Created on: July 01, 2007   Last Updated: October 31, 2008

Intellectually I understood that my dog, Maggie May, could only live so long. Her time stayed in the far away future, along with my own time to move on. She had trouble one day but a visit to the vet gave us both tools to go on living like carefree youngsters, which we did for a few months. Then Maggie had another problem that I couldn't fix so back to the vet we went and came out with a couple of prescriptions and a diet plan. Undaunted, we carried on as before, loving our routines and each other.

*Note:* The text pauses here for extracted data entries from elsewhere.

One subsystem of EMBL GEMs Pseudodesulfovibrio piezophilus C1TLV30 type strain C1TLV30, a genome-scale metabolic model of Pseudodesulfovibrio piezophilus C1TLV30 type strain C1TLV30: 8 reactions and 15 genes.
The model file names no subsystems; reactions are grouped by the subsystem or pathway that their identifiers have in BiGG, VMH, KEGG or MetaCyc.

- ATP + GTP + H2O + Sulfate -> Adenosine 5'-phosphosulfate + GDP + Phosphate + Diphosphate in the cytosol. Sulfate adenyltransferase (EC 2.7.7.4), encoded by WP_015416558.1.
- Adenosine 5'-phosphosulfate + ATP -> ADP + H+ + 3'-Phosphoadenylyl sulfate in the cytosol. Adenylyl-sulfate kinase (EC 2.7.1.25), encoded by WP_015413509.1 or WP_015415918.1 or WP_015416049.1.
- 3'-Phosphoadenylyl sulfate + Reduced thioredoxin -> 2 H+ + Adenosine 3',5'-bisphosphate + Sulfite + Oxidized thioredoxin in the cytosol. Phosphoadenylyl-sulfate reductase (thioredoxin) (EC 1.8.4.8), encoded by WP_015413612.1 or WP_015414780.1.
- H2O + Adenosine 3',5'-bisphosphate -> AMP + Phosphate in the cytosol. 3',5'-bisphosphate nucleotidase (EC 3.1.3.7), encoded by WP_015413780.1 or WP_083863113.1.
- Acetyl-CoA + L-Serine <-> O-Acetyl-L-serine + Coenzyme A in the cytosol. Serine O-acetyltransferase (EC 2.3.1.30), encoded by WP_015413688.1.
- O-Acetyl-L-serine + Hydrogen sulfide -> Acetate + L-Cysteine + H+ in the cytosol. Cysteine synthase (EC 2.5.1.65), encoded by WP_015413678.1 or WP_015413689.1 or WP_015414296.1 or WP_015414515.1.
- 2-Oxoglutarate + L-Cysteine <-> L-Glutamate + Mercaptopyruvate in the cytosol. Cysteine transaminase (EC 2.6.1.3), encoded by WP_015413993.1.
- O-Acetyl-L-serine + Thiosulfate -> Acetate + S-Sulfo-L-cysteine in the cytosol. O-acetyl-L-serine sulfhydrylase (EC 2.5.1.47), encoded by WP_015416384.1.

Subsystem: Cysteine Metabolism
149. Lysophospholipase L2 (2-acylglycerophosphoethanolamine, n-C18:1), EC 3.1.1.5
   2-Acyl-sn-glycero-3-phosphoethanolamine (n-C18:1) + H2O -> sn-Glycero-3-phosphoethanolamine + H+ + octadecenoate (n-C18:1)  (cytosol)
   Genes: ERR1203925.contigs.RAST.CDS.276 or ERR1203925.contigs.RAST.CDS.1587

150. Lysophospholipase L2 (2-acylglycerophosphoglycerol, n-C12:0), EC 3.1.1.5
   2-Acyl-sn-glycero-3-phosphoglycerol (n-C12:0) + H2O -> laurate + Glycerophosphoglycerol + H+  (cytosol)
   Genes: ERR1203925.contigs.RAST.CDS.1587 or ERR1203925.contigs.RAST.CDS.276

151. Lysophospholipase L2 (2-acylglycerophosphoglycerol, n-C14:0), EC 3.1.1.5
   2-Acyl-sn-glycero-3-phosphoglycerol (n-C14:0) + H2O -> Glycerophosphoglycerol + H+ + tetradecanoate (n-C14:0)  (cytosol)
   Genes: ERR1203925.contigs.RAST.CDS.1587 or ERR1203925.contigs.RAST.CDS.276

152. Lysophospholipase L2 (2-acylglycerophosphoglycerol, n-C14:1), EC 3.1.1.5
   2-Acyl-sn-glycero-3-phosphoglycerol (n-C14:1) + H2O -> Glycerophosphoglycerol + H+ + tetradecenoate (n-C14:1)  (cytosol)
   Genes: ERR1203925.contigs.RAST.CDS.276 or ERR1203925.contigs.RAST.CDS.1587

153. Lysophospholipase L2 (2-acylglycerophosphoglycerol, n-C16:0), EC 3.1.1.5
   2-Acyl-sn-glycero-3-phosphoglycerol (n-C16:0) + H2O -> Glycerophosphoglycerol + H+ + Hexadecanoate (n-C16:0)  (cytosol)
   Genes: ERR1203925.contigs.RAST.CDS.1587 or ERR1203925.contigs.RAST.CDS.276

154. Lysophospholipase L2 (2-acylglycerophosphoglycerol, n-C16:1), EC 3.1.1.5
   2-Acyl-sn-glycero-3-phosphoglycerol (n-C16:1) + H2O -> Glycerophosphoglycerol + H+ + Hexadecenoate (n-C16:1)  (cytosol)
   Genes: ERR1203925.contigs.RAST.CDS.1587 or ERR1203925.contigs.RAST.CDS.276

155. Lysophospholipase L2 (2-acylglycerophosphoglycerol, n-C18:0), EC 3.1.1.5
   2-Acyl-sn-glycero-3-phosphoglycerol (n-C18:0) + H2O -> Glycerophosphoglycerol + H+ + octadecanoate (n-C18:0)  (cytosol)
   Genes: ERR1203925.contigs.RAST.CDS.276 or ERR1203925.contigs.RAST.CDS.1587

156. Lysophospholipase L2 (2-acylglycerophosphoglycerol, n-C18:1), EC 3.1.1.5
   2-Acyl-sn-glycero-3-phosphoglycerol (n-C18:1) + H2O -> Glycerophosphoglycerol + H+ + octadecenoate (n-C18:1)  (cytosol)
   Genes: ERR1203925.contigs.RAST.CDS.276 or ERR1203925.contigs.RAST.CDS.1587

Subsystem: Glycerophospholipid metabolism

Yesterday morning she experienced something we had never seen before, it was like she died for a few seconds. It wasn't a seizure which we had learned to deal with, this was different so I picked her up and rushed to the vet. As I stood in the doorway of the examining room, alone, while they took Maggie to another bigger and more brightly lit room down the hall, I was getting angrier and angrier that everybody else seemed to be going about their business as usual. The phone calls in the reception area, the techs coming and going in the hallways, incoming patients and those on their way home came and went in no particular hurry. "What is this" I shouted in my mind, "can't you see that the vet is working on my Maggie, BE QUIET". One tech even stood in the way of my view of the window to the room Maggie was in and had he not moved when he did I was going to have to ask him to please stand somewhere else.

After a tiny eternity the door opened and out walked the vet with Maggie in her arms followed by a helper carrying white blankets. They came back into our examining room, spread the blankets on the table and laid Maggie on them. She had been standing when she was taken out of this room, this little room that was becoming my whole world, but she wasn't standing anymore. I looked at the vet and, bless her, she looked me straight in the eye and started to explain. I heard her and I didn't, you know what I mean? Yes, her English was fine, voice loud enough, no big words that I didn't understand, it all made sense but was completely unacceptable. I'm not prepared to make this decision right now, it is way too soon, too sudden, there must be a way to take her home. But there wasn't, not if I wanted to spare her needless suffering.

So we had a couple of minutes together in that cold and sterile room. I held her while they taped a catheter to her leg and I held her when I said OK and I held her while life left her little body.